Имоджин расслышала свое тяжелое дыхание и захлопнула рот. Она стояла обнаженная посреди комнаты, а нагой мужчина лежал на постели перед ней. Она выставила вперед бедро и уперлась в него рукой.
– Я не хочу держать глаза закрытыми, – сказала она, и тон ее был непререкаемым. Он кивнул. – Мы не женатая пара, вынужденная скрываться друг от друга под простынями.
– Могу я попросить тебя вернуться в постель, о женщина, которая не является моей женой?
Она сделала шаг к нему и остановилась.
– Сначала я хочу задать несколько вопросов.
На ее слова он ответил смехом, хрипловатым и довольным, от которого она почувствовала еще большую уверенность.
– Что мне полагается делать, когда ты лежишь на мне?
– Все, что тебе угодно.
Ответ последовал очень быстро, но Имоджин ждала другого.
– Как вела бы себя райская птица или ночная бабочка?
– Для столь просвещенной особы ты пользуешься устаревшим лексиконом, – сказал он, и в его тоне она почувствовала легкую насмешку. – Райская птица стала бы делать все, чтобы доставить радость своему партнеру, и это должно включать явственно заметный энтузиазм.
– О!
Это было не очень точное объяснение.
– Но может быть, тебя больше интересует игра, а не конечный результат? Потому что гадкая и озорная девчонка, отважная женщина, забравшаяся в эту постель ради удовольствия, а не из корысти, будет делать то, что необходимо, чтобы получить максимум удовольствия самой.
– О!..
– Ей будет плевать на партнера. Пусть уж он сам о себе позаботится.
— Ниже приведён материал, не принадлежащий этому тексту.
One subsystem of RA7 (SystemsBioinformatics/pub-data), a genome-scale metabolic model of Pseudomonas putida KT2440: 4 reactions and 6 genes.

1. 2,3-bisphosphoglycerate-independent phosphoglycerate mutase;cofactor-independent phosphoglycerate mutase;2,3-bisphosphoglycerate-dependent phosphoglycerate mutase, EC 5.4.2.12
   2-phospho-D-glycerate <=> 3-phospho-D-glycerate  (system)
   Genes: PP_5056

2. enolase;phosphoglycerate enolase;phosphopyruvate hydratase, EC 4.2.1.11
   2-phospho-D-glycerate <=> phosphoenolpyruvate + H2O  (system)
   Genes: PP_1612

3. pyruvate kinase, EC 2.7.1.40
   ADP + phosphoenolpyruvate + H+ => ATP + pyruvate  (system)
   Genes: PP_1362 or PP_4301

4. pyruvate dehydrogenase
   CoA + NAD+ + pyruvate => acetyl-CoA + CO2 + NADH  (system)
   Genes: PP_0339 or PP_4187

Subsystem: photosynthetic 3-hydroxybutanoate biosynthesis (engineered)
904. Hydroxysteroid 17-Beta Dehydrogenase 2 (n-C22:5CoA)
   H+ + NADPH + 3-oxo-docosa-7,10,13,16,19-all-cis-pentaenoyl-coa ⇌ NADP+ + 3(s)-hydroxy-docosa-7,10,13,16,19-all-cis-pentaenoyl-coa  (endoplasmic reticulum)
   Genes: Hsd17b12

905. Hydroxy-Acyl-CoA Dehydrogenase (n-C22:5CoA)
   3(s)-hydroxy-docosa-7,10,13,16,19-all-cis-pentaenoyl-coa ⇌ h2o + 2-trans-7,10,13,16,19-all-cis-docosahexaenoyl-coa  (endoplasmic reticulum)
   Genes: Hacd3 or Hacd2 or Hacd1 or Hacd4

906. RE3119R
   H+ + NADPH + 2-trans-7,10,13,16,19-all-cis-docosahexaenoyl-coa ⇌ NADP+ + clupanodonyl coa  (endoplasmic reticulum)
   Genes: Tecr

907. fatty-acyl-CoA elongase (n-C24:5CoA)
   H+ + clupanodonyl coa + malonyl-coa → co2 + CoA + 3-oxo-(9z,12z,15z,18z,21z)-tetracosapentaenoyl-coa  (endoplasmic reticulum)
   Genes: Elovl2

908. Hydroxysteroid 17-Beta Dehydrogenase 2 (n-C24:5CoA)
   H+ + NADPH + 3-oxo-(9z,12z,15z,18z,21z)-tetracosapentaenoyl-coa ⇌ NADP+ + 3r-hydroxy-(9z,12z,15z,18z,21z)-tetracosapentaenoyl-coa  (endoplasmic reticulum)
   Genes: Hsd17b12

909. Hydroxy-Acyl-CoA Dehydrogenase (n-C24:5CoA)
   3r-hydroxy-(9z,12z,15z,18z,21z)-tetracosapentaenoyl-coa ⇌ h2o + (2e,9z,12z,15z,18z,21z)-tetracosahexaenoyl-coa  (endoplasmic reticulum)
   Genes: Hacd3 or Hacd2 or Hacd1 or Hacd4

910. Trans-2,3-Enoyl-CoA Reductase (n-C24:5CoA)
   H+ + NADPH + (2e,9z,12z,15z,18z,21z)-tetracosahexaenoyl-coa ⇌ NADP+ + tetracosapentaenoyl coenzyme a, n-3  (endoplasmic reticulum)
   Genes: Tecr or Tecrl

911. fatty acyl-CoA desaturase (n-C24:5CoA -> n-C24:6CoA)
   o2 + 2 H+ + tetracosapentaenoyl coenzyme a, n-3 + 2 ferrocytochrome b5 → 2 h2o + tetracosahexaenoyl coenzyme a + 2 ferricytochrome b5  (endoplasmic reticulum)
   Genes: Fads2 or Fads3

912. Long-Chain-Fatty-Acid- Coenzyme A Ligase
   CoA + 6z,9z,12z,15z,18z,21z-tetracosahexaenoic acid + atp c10h12n5o13p3 ⇌ amp c10h12n5o7p + tetracosahexaenoyl coenzyme a + diphosphate  (endoplasmic reticulum)
   Genes: Slc27a2 or Acsl4 or Acsl3 or Acsl1 or Acsl5 or Acsl6

913. Long-Chain-Fatty-Acid Coenzyme A Ligase
   CoA + 9z,12z,15z,18z,21z-tetracosapentaenoic acid + atp c10h12n5o13p3 ⇌ amp c10h12n5o7p + tetracosapentaenoyl coenzyme a, n-3 + diphosphate  (endoplasmic reticulum)
   Genes: Acsl4 or Acsbg1 or Acsl3 or Acsbg2 or Slc27a2 or Acsl1 or Acsl6 or Acsl5

914. Long-Chain-Fatty-Acid Coenzyme A Ligase
   CoA + docosapentaenoic acid + atp c10h12n5o13p3 ⇌ amp c10h12n5o7p + clupanodonyl coa + diphosphate  (endoplasmic reticulum)
   Genes: Acsl4 or Acsbg1 or Acsl3 or Acsbg2 or Slc27a2 or Acsl1 or Acsl6 or Acsl5

915. Long-Chain-Fatty-Acid- Coenzyme A Ligase
   CoA + 5,8,11,14,17-eicosapentenoic acid + atp c10h12n5o13p3 ⇌ amp c10h12n5o7p + timnodonyl coenzyme a + diphosphate  (endoplasmic reticulum)
   Genes: Acsl3

916. Long-Chain-Fatty-Acid Coenzyme A Ligase
   CoA + omega-3-arachidonic acid + atp c10h12n5o13p3 ⇌ amp c10h12n5o7p + eicosatetranoyl coenzyme a + diphosphate  (endoplasmic reticulum)
   Genes: Acsl4 or Acsbg1 or Acsl3 or Acsbg2 or Slc27a2 or Acsl1 or Acsl6 or Acsl5

917. RE3170R
   H+ + eicosatetranoyl coenzyme a + malonyl-coa → co2 + CoA + 3-oxo-docosa-10,13,16,19-all-cis-tetraenoyl coenzyme a  (endoplasmic reticulum)
   Genes: Elovl1 or Elovl2 or Elovl3 or Elovl4 or Elovl5 or LOC100763438 or Elovl7
Biosynthesis of various plant secondary metabolites - Chryseobacterium sp. 3008163
KEGG pathway chrs00999
Organism: Chryseobacterium sp. 3008163 (Prokaryotes > Bacteria > Bacteroidota > Chryseobacterium)
Only part of this genome's gene assignments is listed here.
Class: Metabolism > Biosynthesis of other secondary metabolites

## Reactions
  L-Methionine => S-Adenosyl-L-methionine. Orthophosphate + Diphosphate + S-Adenosyl-L-methionine <=> ATP + L-Methionine + H2O (R00177, EC 2.5.1.6). Catalysed by S-adenosylmethionine synthetase: EAG08_12845.
  cis-beta-D-Glucosyl-2-hydroxycinnamate => cis-2-Hydroxycinnamate. cis-beta-D-Glucosyl-2-hydroxycinnamate + H2O <=> cis-2-Hydroxycinnamate + D-Glucose (R04998, EC 3.2.1.21). Catalysed by beta-glucosidase: bglX (EAG08_00185), EAG08_00575, bglX (EAG08_03555), EAG08_04790, EAG08_20690, EAG08_20700.
Metabolic pathways - Fulvia fulva (part 9 of 11)
KEGG pathway ffu01100
Organism: Fulvia fulva (Eukaryotes > Fungi > Ascomycetes > Dothideomycetes)

Further reactions:
(Indol-3-yl)acetamide <=> Indole-3-acetate. (Indol-3-yl)acetamide + H2O <=> Indole-3-acetate + Ammonia (R03096, EC 3.5.1.4). Catalysed by amidase: CLAFUR5_00369, CLAFUR5_01443, CLAFUR5_01736, CLAFUR5_02858, CLAFUR5_03198, CLAFUR5_06647, CLAFUR5_06888, CLAFUR5_07066, CLAFUR5_10334.
3-Indoleacetonitrile <=> Indole-3-acetate. 3-Indoleacetonitrile + 2 H2O <=> Indole-3-acetate + Ammonia (R03093, EC 3.5.5.1). Catalysed by nitrilase: CLAFUR5_03617, CLAFUR5_06463, CLAFUR5_09338.
L-Formylkynurenine <=> Formylanthranilate. L-Formylkynurenine + H2O <=> Formylanthranilate + L-Alanine (R03936, EC 3.7.1.3). Catalysed by kynureninase: CLAFUR5_06899.
Anthranilate <=> L-Kynurenine. L-Kynurenine + H2O <=> Anthranilate + L-Alanine (R00987, EC 3.7.1.3). Catalysed by kynureninase: CLAFUR5_06899.
L-Kynurenine <=> 4-(2-Aminophenyl)-2,4-dioxobutanoate. L-Kynurenine + 2-Oxoglutarate <=> 4-(2-Aminophenyl)-2,4-dioxobutanoate + L-Glutamate (R01956, EC 2.6.1.7). Catalysed by kynurenine aminotransferase: CLAFUR5_01823.
3-Hydroxyanthranilate <=> Cinnavalininate. 2 3-Hydroxyanthranilate + 4 Oxygen <=> Cinnavalininate + 2 Superoxide + 2 Hydrogen peroxide + 2 H+ (R02670, EC 1.11.1.21, 1.11.1.6). Catalysed by catalase: CLAFUR5_00379, CLAFUR5_04471, CLAFUR5_05660, CLAFUR5_06233, CLAFUR5_08278; catalase-peroxidase: CLAFUR5_13336.
Nicotinate D-ribonucleotide <=> Nicotinate. Nicotinate D-ribonucleotide + Diphosphate + ADP + Orthophosphate <=> Nicotinate + 5-Phospho-alpha-D-ribose 1-diphosphate + ATP + H2O + H+ (R01724, EC 6.3.4.21). Catalysed by nicotinate phosphoribosyltransferase: CLAFUR5_01297.
Nicotinate D-ribonucleotide <=> Deamino-NAD+. Deamino-NAD+ + H2O <=> AMP + Nicotinate D-ribonucleotide (R03004, EC 3.6.1.22). Catalysed by NAD+ diphosphatase: CLAFUR5_06460, CLAFUR5_06874.
Nicotinate D-ribonucleotide <=> Nicotinate D-ribonucleoside. Nicotinate D-ribonucleotide + H2O <=> Nicotinate D-ribonucleoside + Orthophosphate (R03346, EC 3.1.3.5, 3.1.3.-). Catalysed by 5'/3'-nucleotidase: CLAFUR5_12627; IMP and pyridine-specific 5'-nucleotidase: CLAFUR5_09838; pyrimidine and pyridine-specific 5'-nucleotidase: CLAFUR5_02607.
Nicotinate D-ribonucleoside <=> Nicotinate. Nicotinate D-ribonucleoside + Orthophosphate <=> Nicotinate + alpha-D-Ribose 1-phosphate + H+ (R02295, EC 2.4.2.1). Catalysed by purine-nucleoside phosphorylase: CLAFUR5_06813.
Nicotinate D-ribonucleotide <=> Nicotinate D-ribonucleoside. Nicotinate D-ribonucleotide + ADP <=> Nicotinate D-ribonucleoside + ATP (R03347, EC 2.7.1.173). Catalysed by nicotinamide/nicotinate riboside kinase: CLAFUR5_00464.
NAD+ <=> NADP+. ATP + NAD+ <=> ADP + NADP+ (R00104, EC 2.7.1.23). Catalysed by NAD+ kinase: CLAFUR5_00971, CLAFUR5_02846.
NAD+ <=> Nicotinamide. NAD+ + Histone N6-acetyl-L-lysine + H2O <=> Nicotinamide + Histone-L-lysine + O-Acetyl-ADP-ribose + H+ (R10633, EC 2.3.1.286). Catalysed by NAD-dependent protein deacetylase SIR2: CLAFUR5_00458, CLAFUR5_01203, CLAFUR5_08807; NAD-dependent protein deacetylase/lipoamidase sirtuin 4: CLAFUR5_00245; NAD-dependent protein deacetylase sirtuin 5: CLAFUR5_10253.
NAD+ <=> Nicotinamide. NAD+ + Protein N6-acetyl-L-lysine + H2O <=> Nicotinamide + Protein lysine + O-Acetyl-ADP-ribose + H+ (R10634, EC 2.3.1.286). Catalysed by NAD-dependent protein deacetylase SIR2: CLAFUR5_00458, CLAFUR5_01203, CLAFUR5_08807; NAD-dependent protein deacetylase/lipoamidase sirtuin 4: CLAFUR5_00245; NAD-dependent protein deacetylase sirtuin 5: CLAFUR5_10253.
NAD+ <=> NADP+. NADPH + NAD+ + H+ <=> NADP+ + NADH + H+ (R13176, EC 7.1.1.1). Catalysed by proton-translocating NAD(P)+ transhydrogenase: CLAFUR5_11020.
dGDP <=> dGTP. dGTP + Pyruvate <=> dGDP + Phosphoenolpyruvate (R01858, EC 2.7.1.40). Catalysed by pyruvate kinase: CLAFUR5_02292.
dGDP <=> dGMP. ATP + dGMP <=> ADP + dGDP (R02090, EC 2.7.4.8). Catalysed by guanylate kinase: CLAFUR5_13882.
dCDP <=> dCMP. ATP + dCMP <=> ADP + dCDP (R01665, EC 2.7.4.14). Catalysed by UMP-CMP kinase: CLAFUR5_04692, CLAFUR5_04953, CLAFUR5_07628.
Links Enzyme N6-(lipoyl)lysine + 4-Methyl-2-oxopentanoate and [Dihydrolipoyllysine-residue (2-methylpropanoyl)transferase] S-(3-methylbutanoyl)dihydrolipoyllysine. 4-Methyl-2-oxopentanoate + Enzyme N6-(lipoyl)lysine <=> [Dihydrolipoyllysine-residue (2-methylpropanoyl)transferase] S-(3-methylbutanoyl)dihydrolipoyllysine + CO2 (R01702, EC 1.2.4.4). Catalysed by 2-oxoisovalerate dehydrogenase E1 component subunit alpha: CLAFUR5_00477; 2-oxoisovalerate dehydrogenase E1 component subunit beta: CLAFUR5_01192.
1,4-beta-D-Mannan <=> D-Mannose. 1,4-beta-D-Mannan + (n-1) H2O <=> n D-Mannose (R01332, EC 3.2.1.78). Catalysed by mannan endo-1,4-beta-mannosidase: CLAFUR5_08582, CLAFUR5_09344.
Formate <=> CO2. Formate + NAD+ <=> H+ + CO2 + NADH (R00519, EC 1.17.1.9). Catalysed by formate dehydrogenase: CLAFUR5_02862.
Formate <=> Oxalate. Oxalate <=> Formate + CO2 (R00522, EC 4.1.1.2). Catalysed by oxalate decarboxylase: CLAFUR5_10153.
Oxalate <=> Oxalyl-CoA. ATP + Oxalate + CoA <=> AMP + Diphosphate + Oxalyl-CoA (R01558, EC 6.2.1.8). Catalysed by oxalate---CoA ligase: CLAFUR5_12667, CLAFUR5_14029.
4-Guanidinobutanamide <=> 4-Guanidinobutanoate. 4-Guanidinobutanamide + H2O <=> 4-Guanidinobutanoate + Ammonia (R03180, EC 3.5.1.4). Catalysed by amidase: CLAFUR5_00369, CLAFUR5_01443, CLAFUR5_01736, CLAFUR5_02858, CLAFUR5_03198, CLAFUR5_06647, CLAFUR5_06888, CLAFUR5_07066, CLAFUR5_10334.
4-Guanidinobutanoate <=> 4-Aminobutanoate. L-Arginine + 4-Aminobutanoate <=> L-Ornithine + 4-Guanidinobutanoate (R01989, EC 2.1.4.1). Catalysed by glycine amidinotransferase: CLAFUR5_01803, CLAFUR5_04895.
D-Arginine <=> 5-Guanidino-2-oxopentanoate. D-Arginine + H2O + Oxygen <=> 5-Guanidino-2-oxopentanoate + Ammonia + Hydrogen peroxide (R02923, EC 1.4.3.3). Catalysed by D-amino-acid oxidase: CLAFUR5_05841, CLAFUR5_11024.
Pyridoxal phosphate <=> Pyridoxamine phosphate. Pyridoxamine phosphate + H2O + Oxygen <=> Pyridoxal phosphate + Ammonia + Hydrogen peroxide (R00277, EC 1.4.3.5). Catalysed by pyridoxamine 5'-phosphate oxidase: CLAFUR5_04886.
Pyridoxamine phosphate <=> Pyridoxamine. ATP + Pyridoxamine <=> ADP + Pyridoxamine phosphate (R02493, EC 2.7.1.35). Catalysed by pyridoxine kinase: CLAFUR5_08153.
D-Gluconic acid <=> D-Glucono-1,5-lactone. D-Glucono-1,5-lactone + H2O <=> D-Gluconic acid (R01519, EC 3.1.1.17). Catalysed by gluconolactonase: CLAFUR5_09084.
D-Gluconic acid <=> 6-Phospho-D-gluconate. ATP + D-Gluconic acid <=> ADP + 6-Phospho-D-gluconate (R01737, EC 2.7.1.12). Catalysed by gluconokinase: CLAFUR5_00861.
2-Dehydro-3-deoxy-D-gluconate <=> (4S)-4,6-Dihydroxy-2,5-dioxohexanoate. 2-Dehydro-3-deoxy-D-gluconate + NAD+ <=> (4S)-4,6-Dihydroxy-2,5-dioxohexanoate + NADH + H+ (R01542, EC 1.1.1.127). Catalysed by 2-dehydro-3-deoxy-D-gluconate 5-dehydrogenase: CLAFUR5_00539, CLAFUR5_11315.
O-Phospho-L-serine <=> L-Cysteine. O-Phospho-L-serine + Hydrogen sulfide <=> L-Cysteine + Orthophosphate (R07274, EC 2.5.1.47). Catalysed by cysteine synthase: CLAFUR5_07086, CLAFUR5_08507.
Thiamine <=> 5-(2-Hydroxyethyl)-4-methylthiazole + 4-Amino-5-hydroxymethyl-2-methylpyrimidine. Thiamine + H2O <=> 4-Amino-5-hydroxymethyl-2-methylpyrimidine + 5-(2-Hydroxyethyl)-4-methylthiazole + H+ (R02133, EC 3.5.99.2). Catalysed by hydroxymethylpyrimidine/phosphomethylpyrimidine kinase / thiaminase: CLAFUR5_09972.
4-Amino-5-aminomethyl-2-methylpyrimidine <=> 4-Amino-5-hydroxymethyl-2-methylpyrimidine. 4-Amino-5-aminomethyl-2-methylpyrimidine + H2O <=> 4-Amino-5-hydroxymethyl-2-methylpyrimidine + Ammonia (R09993, EC 3.5.99.2). Catalysed by hydroxymethylpyrimidine/phosphomethylpyrimidine kinase / thiaminase: CLAFUR5_09972.
Tryptamine <=> Indole-3-acetaldehyde. Tryptamine + H2O + Oxygen <=> Indole-3-acetaldehyde + Ammonia + Hydrogen peroxide (R02173, EC 1.4.3.4). Catalysed by monoamine oxidase: CLAFUR5_09624.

Имоджин улыбнулась. Разве она не говорила, что любовная связь ей нужна, чтобы больше узнать о мужчинах? И все же похоже было, что на самом деле ей хотелось лучше узнать себя.
– Итак, ты, озорница, – послышался его голос, похожий на густой сладкий сироп. – Я думаю, что леди Мейтленд решила превратиться в кого-то другого, в совсем иную личность.
Она едва могла видеть его лицо, только взъерошенные темные волосы. Поэтому просто взобралась на кровать с уверенным видом. Одним молниеносным движением он привлек ее к себе.
– Я не леди, – задыхаясь, пробормотала она.
Это можно было уподобить тому случаю, когда клочок бумаги бросают в огонь, – так мгновенно ее тело воспламенилось от того, что к нему крепко прижимались ее спина и ягодицы, а его руки оказались у нее на груди…
Ее голова запрокинулась ему на плечо, и он дотянулся до ее рта и ощутил вкус испорченной девчонки, озорницы, вкус леди Мейтленд, впадающей в безумие страсти.
– Тебе это нравится? – спросил он тихо и требовательно, не убирая рук с ее груди, проделывая с ней нечто необычное, дотрагиваясь до нее попеременно то грубо, то нежно и повторяя это до тех пор, пока она не начала трепетать вся.
– Да, – сказала она, и голос ее звучал не как у испорченной и развращенной девицы, а томно и немного сонно.
И тут одна его рука заскользила вниз по ее животу, и Имоджин даже не попыталась сдерживать себя и не двигаться. Она задвигалась под музыку, слышную ей одной, и это был обольстительный балет, смысл которого заключался в нескольких словах: «Трогай меня, прикасайся ко мне».
Но он, казалось, не слышал ее, потому что одна его рука продолжала дразнить ее грудь, а другая – ласкать живот, а потом поползла по нежной коже ее бедер и принялась описывать маленькие дразнящие круги. Ее бедра изогнулись ему навстречу.
– Пожалуйста! – Это слово прозвучало как рычание.
– Имоджин…
Ее имя вырвалось из его уст как вздох, какой производит мужчина, когда его руки заняты тем, о чем он давно мечтал и что доставляет ему наивысшее наслаждение, и потому он делает это неторопливо.
Но голос Имоджин звучал так, будто она сердится, и потому пальцы Рейфа принялись ласкать ее нежнейшую кожу, а потом зарылись в кущу мягчайших волос, каких когда-либо касались их кончики.